Et puis coup de bol, c'est dimanche que joue le Sam dans sa configuration la plus historique : Gacha Empega, avec Lo Manu dau Pais Marselhes ! Qu'es Aquo un Gacha Empega me direz-vous ? Comment dire, un gacha empeg'... ce serait... eh, je cherche putaing ! s'esclamait un célèbre barman de la Plaine sur le disque. En tout cas c'est un nom qui rappelle beaucoup de choses à beaucoup de gens, des soirées et des bons moments d'il y a peut-être une décennie, quand leur disque sous-titré Polyphonies marseillaises était sorti.

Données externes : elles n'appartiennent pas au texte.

Phenylalanine, tyrosine and tryptophan biosynthesis in Yarrowia lipolytica CLIB122
Subsystem of matlab_r5 (LabFisUFV/lista-GEM), a genome-scale metabolic model of Yarrowia lipolytica CLIB122. It holds 35 reactions and 20 genes.

reaction | equation | compartment | EC | gene rule | PMID
2-deoxy-D-arabino-heptulosonate 7-phosphate synthetase | D-erythrose 4-phosphate + H2O + phosphoenolpyruvate -> 7-phospho-2-dehydro-3-deoxy-D-arabino-heptonic acid + phosphate | mitochondrion | 2.5.1.54 | YALI0B20020g or YALI0C06952g | -
3-deoxy-D-arabino-heptulosonate 7-phosphate synthetase | D-erythrose 4-phosphate + H2O + phosphoenolpyruvate -> 7-phospho-2-dehydro-3-deoxy-D-arabino-heptonic acid + phosphate | cytoplasm | 2.5.1.54 | YALI0B20020g or YALI0C06952g | -
3-dehydroquinate synthase | 7-phospho-2-dehydro-3-deoxy-D-arabino-heptonic acid -> 3-dehydroquinate + phosphate | cytoplasm | 1.1.1.25, 2.5.1.19, 2.7.1.71, 4.2.1.10, 4.2.3.4 | YALI0F12639g | -
3-dehydroquinate dehydratase | 3-dehydroquinate -> 3-dehydroshikimate + H2O | cytoplasm | 1.1.1.25, 2.5.1.19, 2.7.1.71, 4.2.1.10, 4.2.3.4 | YALI0F12639g | -
shikimate dehydrogenase | 3-dehydroshikimate + H+ + NADPH -> NADP(+) + shikimate | cytoplasm | 1.1.1.25, 2.5.1.19, 2.7.1.71, 4.2.1.10, 4.2.3.4 | YALI0F12639g | -
prephenate dehydrogenase (NADP) | NADP(+) + prephenate -> 3-(4-hydroxyphenyl)pyruvate + CO2 + NADPH | cytoplasm | 1.3.1.13 | YALI0F17644g | -
tyrosine transaminase | 3-(4-hydroxyphenyl)pyruvate + L-glutamate <-> 2-oxoglutarate + L-tyrosine | cytoplasm | 2.6.1.39, 2.6.1.57 | YALI0E20977g | -
2-aminoadipate transaminase | 2-oxoadipic acid + L-glutamate <-> 2-oxoglutarate + L-2-aminoadipate | cytoplasm | 2.6.1.39, 2.6.1.57, 2.6.1.7 | YALI0E08360g or YALI0E20977g or YALI0E28787g | -
aspartate transaminase | 2-oxoglutarate + L-aspartate <-> L-glutamate + oxaloacetate | cytoplasm | 2.6.1.1 | YALI0B02178g or YALI0F29337g | -
histidinol-phosphate transaminase | 3-(imidazol-4-yl)-2-oxopropyl dihydrogen phosphate + L-glutamate -> 2-oxoglutarate + L-histidinol phosphate | cytoplasm | 2.6.1.9 | YALI0E01254g | -
L-erythro-4-hydroxyglutamate:2-oxoglutarate aminotransferase | 2-oxoglutarate + erythro-4-hydroxy-L-glutamic acid -> L-glutamate + 4-hydroxy-2-oxoglutarate | cytoplasm | 2.6.1.1 | YALI0B02178g or YALI0F29337g | -
phenylalanine transaminase | 2-oxoglutarate + L-phenylalanine <-> keto-phenylpyruvate + L-glutamate | cytoplasm | 2.6.1.39, 2.6.1.57 | YALI0E20977g | -
phenylalanine transaminase | L-phenylalanine + pyruvate <-> keto-phenylpyruvate + L-alanine | cytoplasm | 2.6.1.57, 2.6.1.7 | YALI0C05258g | -
tryptophan transaminase | keto-phenylpyruvate + L-tryptophan -> indole-3-pyruvate + L-phenylalanine | cytoplasm | 2.6.1.57, 2.6.1.7 | YALI0C05258g | -
tyrosine transaminase | 3-(4-hydroxyphenyl)pyruvate + L-alanine <-> L-tyrosine + pyruvate | cytoplasm | 2.6.1.57, 2.6.1.7 | YALI0C05258g | -
tryptophan transaminase | 2-oxoglutarate + L-tryptophan -> indole-3-pyruvate + L-glutamate | cytoplasm | 2.6.1.39, 2.6.1.57 | YALI0E20977g | -
4-hydroxyphenylpyruvate dioxygenase | 3-(4-hydroxyphenyl)pyruvate + oxygen -> CO2 + homogentisate | cytoplasm | 1.13.11.27 | YALI0B21846g | -
homogentisate 1,2-dioxygenase | oxygen + homogentisate -> H+ + 4-maleyl-acetoacetate | cytoplasm | 1.13.11.5 | - | -
maleylacetoacetate isomerase | 4-maleyl-acetoacetate <-> 4-fumaryl-acetoacetate | cytoplasm | 5.2.1.2 | - | -
fumarylacetoacetase | H2O + 4-fumaryl-acetoacetate -> fumarate + H+ + acetoacetate | cytoplasm | 3.7.1.2 | - | -
shikimate kinase | ATP + shikimate -> 3-phosphoshikimic acid + ADP + H+ | cytoplasm | 1.1.1.25, 2.5.1.19, 2.7.1.71, 4.2.1.10, 4.2.3.4 | YALI0F12639g | -
3-phosphoshikimate 1-carboxyvinyltransferase | 3-phosphoshikimic acid + phosphoenolpyruvate -> 5-O-(1-carboxyvinyl)-3-phosphoshikimic acid + phosphate | cytoplasm | 1.1.1.25, 2.5.1.19, 2.7.1.71, 4.2.1.10, 4.2.3.4 | YALI0F12639g | -
chorismate synthase | 5-O-(1-carboxyvinyl)-3-phosphoshikimic acid -> chorismate + phosphate | cytoplasm | 4.2.3.5 | YALI0D17930g | -
anthranilate synthase | chorismate + L-glutamine -> anthranilate + H+ + L-glutamate + pyruvate | cytoplasm | 4.1.3.27 | YALI0E14751g and YALI0D11110g | -
anthranilate phosphoribosyltransferase | anthranilate + PRPP -> diphosphate + N-(5-phospho-beta-D-ribosyl)anthranilate | cytoplasm | 2.4.2.18 | YALI0D27170g | -
phosphoribosylanthranilate isomerase | N-(5-phospho-beta-D-ribosyl)anthranilate -> 1-(2-carboxyphenylamino)-1-deoxy-D-ribulose 5-phosphate | cytoplasm | 5.3.1.24 | YALI0B07667g | -
indole-3-glycerol-phosphate synthase | 1-(2-carboxyphenylamino)-1-deoxy-D-ribulose 5-phosphate + H+ -> 1-C-(indol-3-yl)glycerol 3-phosphate + CO2 + H2O | cytoplasm | 4.1.1.48, 4.1.3.27 | YALI0D11110g | -
tryptophan synthase (indoleglycerol phosphate) | 1-C-(indol-3-yl)glycerol 3-phosphate + L-serine -> glyceraldehyde 3-phosphate + H2O + L-tryptophan | cytoplasm | 4.2.1.20 | YALI0F24893g | -
chorismate mutase | chorismate -> prephenate | cytoplasm | 5.4.99.5 | YALI0E17479g | -
prephenate dehydratase | H+ + prephenate -> CO2 + H2O + keto-phenylpyruvate | cytoplasm | 4.2.1.51 | YALI0B17336g | -
aspartate transaminase | L-glutamate + oxaloacetate -> 2-oxoglutarate + L-aspartate | mitochondrion | 2.6.1.1 | YALI0B02178g or YALI0F29337g | -
L-erythro-4-hydroxyglutamate:2-oxoglutarate aminotransferase | 2-oxoglutarate + erythro-4-hydroxy-L-glutamic acid -> L-glutamate + 4-hydroxy-2-oxoglutarate | mitochondrion | 2.6.1.1 | YALI0B02178g or YALI0F29337g | -
aspartate transaminase | 2-oxoglutarate + L-aspartate <-> L-glutamate + oxaloacetate | peroxisome | 2.6.1.1 | YALI0B02178g or YALI0F29337g | -
tyrosine transaminase | 3-(4-hydroxyphenyl)pyruvate + L-glutamate -> 2-oxoglutarate + L-tyrosine | peroxisome | 2.6.1.1 | YALI0B02178g or YALI0F29337g | -
L-erythro-4-hydroxyglutamate:2-oxoglutarate aminotransferase | 2-oxoglutarate + erythro-4-hydroxy-L-glutamic acid -> 4-hydroxy-2-oxoglutarate + L-glutamate | peroxisome | 2.6.1.1 | YALI0B02178g or YALI0F29337g | -

Genes: YALI0E08360g, YALI0E20977g, YALI0E28787g, YALI0B20020g, YALI0C06952g, YALI0F12639g, YALI0D27170g, YALI0E14751g, YALI0D11110g, YALI0B02178g, YALI0F29337g, YALI0E17479g, YALI0D17930g, YALI0E01254g, YALI0B07667g, YALI0B17336g, YALI0F17644g, YALI0F24893g, YALI0C05258g, YALI0B21846g
AAA024D14 (celawson87/reverseEcology): Pentose phosphate pathway
Organism: an organism or community that the file does not name
3 reactions and 2 genes.
The model file names no subsystems; reactions are grouped by the subsystem or pathway that their identifiers have in BiGG, VMH, KEGG or MetaCyc.

1. ATP:D-ribose 5-phosphotransferase (rxn00772_c), EC 2.7.1.15
   ATP + D-Ribose <=> ADP + ribose-5-phosphate  (cytosol)
   Genes: AAA024D14_CDS_259

2. D-Ribose-5-phosphate ketol-isomerase (rxn00777_c), EC 5.3.1.6
   ribose-5-phosphate <=> D-Ribulose5-phosphate  (cytosol)
   Genes: AAA024D14_CDS_715

3. Deoxyribokinase (rxn01987_c), EC 2.7.1.15
   ADP + deoxyribose-5-phosphate <=> ATP + Thyminose  (cytosol)
   Genes: AAA024D14_CDS_259

Genes: AAA024D14_CDS_259, AAA024D14_CDS_715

Un truc qui nous accompagne donc, bien caché quelque part, qu'on ne pensait pas voir un jour en concert, et qui du coup vous remplit une salle un dimanche soir glacial, comme qui rigole. Alors pour une fois on s'épargnera le mal de dire en plus tout le bien qu'on pense de tous les groupes et groupuscules, historiques ou d'un soir, quatuors de percu ou quarteron de chanteuses apprêtées de rouge, qu'on pu lancer ces deux individus depuis, fiers défenseurs qu'ils sont les bougres, du chant occitan, qui fait danser les filles et rend fadòlis les garçons...
Pour reconstituer les Gach'Empeg', les deux amis sont accompagnés ce soir par un excellent et excentrique percussionniste, Gildas Etevenard, qui prend des mines pas possibles en brassant dans d'amples gestes et néanmoins avec délicatesse, des appareils plus ou moins bruyants, plus ou moins déconcertants (dont un étrange bâtard entre un violoncelle et une percussion).
On reconnaît avec un peu d'émotion les titres "historiques" comme Engambi, Le Polit Mes de Mai, toutes ces chansons de moi incompréhensibles n'ayant pas les racines provençales ni même occitanes (et qui me parlent malgré tout, sur un autre plan sans doute...). Mon interprète personnel (que j'ai heureusement amenée et qui elle est bien née au bled) m'explique vaguement de quoi il retourne - car les traductions apportées par les deux tambourinaïres, mélangeant allègrement catéchisme, baston et sodomie, ne semblent pas toujours très fiables...
Je me rends vite compte que plusieurs de leurs chansons ont été reprises depuis par, pour ne pas les nommer, les cagoles rouges des Original Occitana, dont plusieurs sont ici incognitas ce soir, comme L'arromic et lo Pinsar (nettement moins dansante ici et du coup, plus tragique). L'alternance entre les passages de détente, puis les moments de recueillement et d'écoute, et ceux où tout le monde commence à trépigner et à tapoter du pied et des mains, est idéalement dosée (souvent dans la même chansons d'ailleurs). Qui a vu chanter ces types sait qu'ils ont de la transe dans les cordes vocales et les tambourins, et qu'une envie d'envoyer valdinguer les chaises et les tables peut toujours vous prendre.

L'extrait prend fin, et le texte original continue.